I wanted to meet different people who’d tried different things and had failed and succeeded. Along with exposing myself to things that I normally wouldn’t be able to access in my home country, I also wanted to be exposed to a peer group who would make me question everything.

I wanted the people around me to challenge everything that I thought. “Why do governments do XYZ, why should corporations be run this way, who stands to benefit from the economic activity that we do?” I was 22 years old. There were lots of things that I hadn’t formulated an opinion on back then. I was hoping to meet a highly dynamic group of people, in a neutral political climate, where I could form my worldview. That’s exactly what happened to me at the HEC Paris MBA.

Has the MBA changed you as much as you had hoped?

One of my first experiences in the program was listening to the CEO of Netflix, who came to campus to talk about the future of the company. He was talking about aspects of business that I hadn’t even considered before. The entire experience has been like that. Every professor has forced me to question what I thought was possible. I think one of the best decisions I made was not choosing a school that has a strong reputation regarding one industry or one function because there’s so much to explore here.

I’ll use Professor Ghez’s Managerial Economics class as an example. He has a unique worldview on consumption and the changes we can expect. I admit I was a bit scared at first, because he was telling us that if you don’t run twice as fast, then you’ll be lost. But then he also tells you how to run twice as fast.

It would be very difficult to pick out any one aspect of my personality and say, “this wasn’t changed.” My political views, my social views, everything–something at HEC Paris has created a change.

You came to the MBA determined to go into consulting.

For me, the attraction to consulting was that I am at an early stage of my career, and I want exposure to lots of different things. So yes, I was case cracking from my second month on campus.  Whiteshield Partners came recruiting early on, in October. I ended up getting a summer internship with them doing public-policy consulting in Dubai. The impact I had working with governments to help shape their COVID-19 response strategy was eye-opening, and I was glad I was able to do public service. But I realized that I would rather stay in Europe and build my career in another way.

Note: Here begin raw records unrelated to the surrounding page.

AGORA2 Streptococcus mutans 4SM1: Propanoate metabolism
Organism: Streptococcus mutans 4SM1
8 reactions and 14 genes.

1. 2-Hydroxybutyrate:NAD+ Oxidoreductase, EC 1.1.1.27
   2-Hydroxybutyrate + Nicotinamide adenine dinucleotide ⇌ 2-Oxobutanoate + proton + Nicotinamide adenine dinucleotide - reduced  (cytosol)
   Genes: I6L88_RS03870 or SMU22_RS07060
   Rhea 36374; KEGG R01000; MetaNetX MNXR94796

2. 2-Oxobutanoate formate lyase, EC 2.3.1.54
   2-Oxobutanoate + Coenzyme A → Formate + Propanoyl-CoA  (cytosol)
   Genes: SMU22_RS04315 or SMU22_RS02505
   MetaNetX MNXR3938

3. Phosphate acetyltransferase, EC 2.3.1.8
   hydrogenphosphate + Propanoyl-CoA → Coenzyme A + Propanoyl phosphate  (cytosol)
   Genes: SMU22_RS07825 or WP_002265025.1
   MetaNetX MNXR4501

4. Propionate kinase, EC 2.7.2.1
   ADP + Propanoyl phosphate ⇌ ATP + Propionate  (cytosol)
   Genes: SMU22_RS02850 or SMU22_RS08445 or WP_002265895.1
   MetaNetX MNXR4375

5. S 2 Methyl 3 oxopropanoyl CoA pyruvate carboxyltransferase
   (S)-methylmalonyl-CoA(5-) + Pyruvate ⇌ Oxaloacetate + Propanoyl-CoA  (cytosol)
   Genes: SMU22_RS03820 or WP_002266246.1
   MetaNetX MNXR84576

6. Malonyl CoA pyruvate carboxytransferase
   Malonyl-CoA + Pyruvate ⇌ Acetyl-CoA + Oxaloacetate  (cytosol)
   Genes: WP_002266246.1 or SMU22_RS03820
   MetaNetX MNXR14578

7. ATP:branched-chain-fatty-acid 1-phosphotransferase
   ATP + proton + Isobutyrate, 2-Methylpropanoate ⇌ 2-Methylpropanoyl phosphate + ADP  (cytosol)
   Genes: WP_002262528.1

8. 3-Oxopropanoate:NADP+ oxidoreductase (decarboxylating, CoA-acetylating)
   Coenzyme A + 3-oxopropanoate + Nicotinamide adenine dinucleotide phosphate ⇌ proton + Malonyl-CoA + Nicotinamide adenine dinucleotide phosphate - reduced  (cytosol)
   Genes: SMU22_RS06245 or WP_002265864.1
   MetaNetX MNXR8994

Genes: I6L88_RS03870, SMU22_RS07060, WP_002262528.1, WP_002266246.1, SMU22_RS03820, SMU22_RS06245, WP_002265864.1, SMU22_RS04315, SMU22_RS02505, SMU22_RS02850, SMU22_RS08445, WP_002265895.1, SMU22_RS07825, WP_002265025.1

How did you secure the offer at Amazon?

I served on the board of HEConnect, where I started a mentorship program for experienced students (mostly MBAs & EMBAs) to mentor HEC’s pre-experience Grande Ecole students. My mentee was Camilla Zappala, whom I’m incredibly proud of. She was an intern at Amazon, and is now interning at Google. At the end of her Amazon internship, her manager  told her he was looking for a more experienced person to join their team, someone who was “just like her” – and she connected us. I spoke to her manager and he asked me to apply for the position. And they ended up making me an offer. I’m incredibly excited to say that I’ll be joining them in their Luxembourg office in August.